======== MATERIAL SUPPLIED

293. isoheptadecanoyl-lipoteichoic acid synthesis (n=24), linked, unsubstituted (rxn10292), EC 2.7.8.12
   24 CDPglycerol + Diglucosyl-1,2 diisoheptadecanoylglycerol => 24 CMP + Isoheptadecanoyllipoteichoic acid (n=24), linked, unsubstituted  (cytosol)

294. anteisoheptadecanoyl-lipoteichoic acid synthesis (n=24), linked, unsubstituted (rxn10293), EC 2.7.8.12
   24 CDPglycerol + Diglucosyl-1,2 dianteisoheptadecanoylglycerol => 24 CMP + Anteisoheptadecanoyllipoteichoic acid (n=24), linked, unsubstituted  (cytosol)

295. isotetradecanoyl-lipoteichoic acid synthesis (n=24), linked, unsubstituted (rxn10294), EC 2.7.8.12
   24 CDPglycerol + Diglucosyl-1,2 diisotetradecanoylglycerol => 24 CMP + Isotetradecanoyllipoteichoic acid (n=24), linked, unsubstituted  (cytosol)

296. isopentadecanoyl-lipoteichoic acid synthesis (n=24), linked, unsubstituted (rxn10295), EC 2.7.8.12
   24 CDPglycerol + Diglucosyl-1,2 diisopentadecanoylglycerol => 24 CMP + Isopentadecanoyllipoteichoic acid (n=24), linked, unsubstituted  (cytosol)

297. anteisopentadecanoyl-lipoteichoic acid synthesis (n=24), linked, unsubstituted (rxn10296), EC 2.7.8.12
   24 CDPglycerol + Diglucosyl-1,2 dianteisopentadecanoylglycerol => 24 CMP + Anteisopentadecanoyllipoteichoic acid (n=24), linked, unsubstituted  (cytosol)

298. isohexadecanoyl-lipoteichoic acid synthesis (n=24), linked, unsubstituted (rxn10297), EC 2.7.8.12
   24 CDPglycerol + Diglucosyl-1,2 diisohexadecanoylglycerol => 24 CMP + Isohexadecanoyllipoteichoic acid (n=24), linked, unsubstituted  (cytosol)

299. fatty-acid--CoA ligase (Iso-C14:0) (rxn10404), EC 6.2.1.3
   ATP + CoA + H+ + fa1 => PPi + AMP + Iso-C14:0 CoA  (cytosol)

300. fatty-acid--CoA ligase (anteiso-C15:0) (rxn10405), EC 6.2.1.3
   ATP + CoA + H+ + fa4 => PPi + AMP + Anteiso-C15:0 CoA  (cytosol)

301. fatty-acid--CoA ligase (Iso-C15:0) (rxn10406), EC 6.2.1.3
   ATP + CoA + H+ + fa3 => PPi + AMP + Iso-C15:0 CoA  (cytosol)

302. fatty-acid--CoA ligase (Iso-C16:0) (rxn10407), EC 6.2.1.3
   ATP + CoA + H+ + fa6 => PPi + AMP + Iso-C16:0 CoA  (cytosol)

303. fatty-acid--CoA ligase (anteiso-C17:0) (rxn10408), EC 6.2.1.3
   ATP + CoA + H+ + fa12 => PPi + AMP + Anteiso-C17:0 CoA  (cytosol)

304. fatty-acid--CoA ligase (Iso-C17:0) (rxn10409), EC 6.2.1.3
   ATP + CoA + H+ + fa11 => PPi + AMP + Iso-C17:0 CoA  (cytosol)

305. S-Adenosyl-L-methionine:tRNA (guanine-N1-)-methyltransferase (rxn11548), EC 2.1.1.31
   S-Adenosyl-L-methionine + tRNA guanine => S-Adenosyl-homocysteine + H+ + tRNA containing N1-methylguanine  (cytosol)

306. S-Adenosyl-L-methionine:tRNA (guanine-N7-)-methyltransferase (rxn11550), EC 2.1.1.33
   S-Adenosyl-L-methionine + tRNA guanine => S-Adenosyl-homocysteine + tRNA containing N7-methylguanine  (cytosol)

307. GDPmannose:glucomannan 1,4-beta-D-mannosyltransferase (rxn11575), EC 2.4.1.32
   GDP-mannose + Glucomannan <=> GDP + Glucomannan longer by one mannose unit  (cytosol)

================

#### [PROBLEM DETAILS]
Taking the entries above, restate exactly those lines that fall between the line with "303. fatty-acid--CoA ligase" and the line with "ATP + CoA + H+ + fa11", keeping both of those lines too.

#### [WORKED SOLUTION]
303. fatty-acid--CoA ligase (anteiso-C17:0) (rxn10408), EC 6.2.1.3
   ATP + CoA + H+ + fa12 => PPi + AMP + Anteiso-C17:0 CoA  (cytosol)

304. fatty-acid--CoA ligase (Iso-C17:0) (rxn10409), EC 6.2.1.3
   ATP + CoA + H+ + fa11 => PPi + AMP + Iso-C17:0 CoA  (cytosol)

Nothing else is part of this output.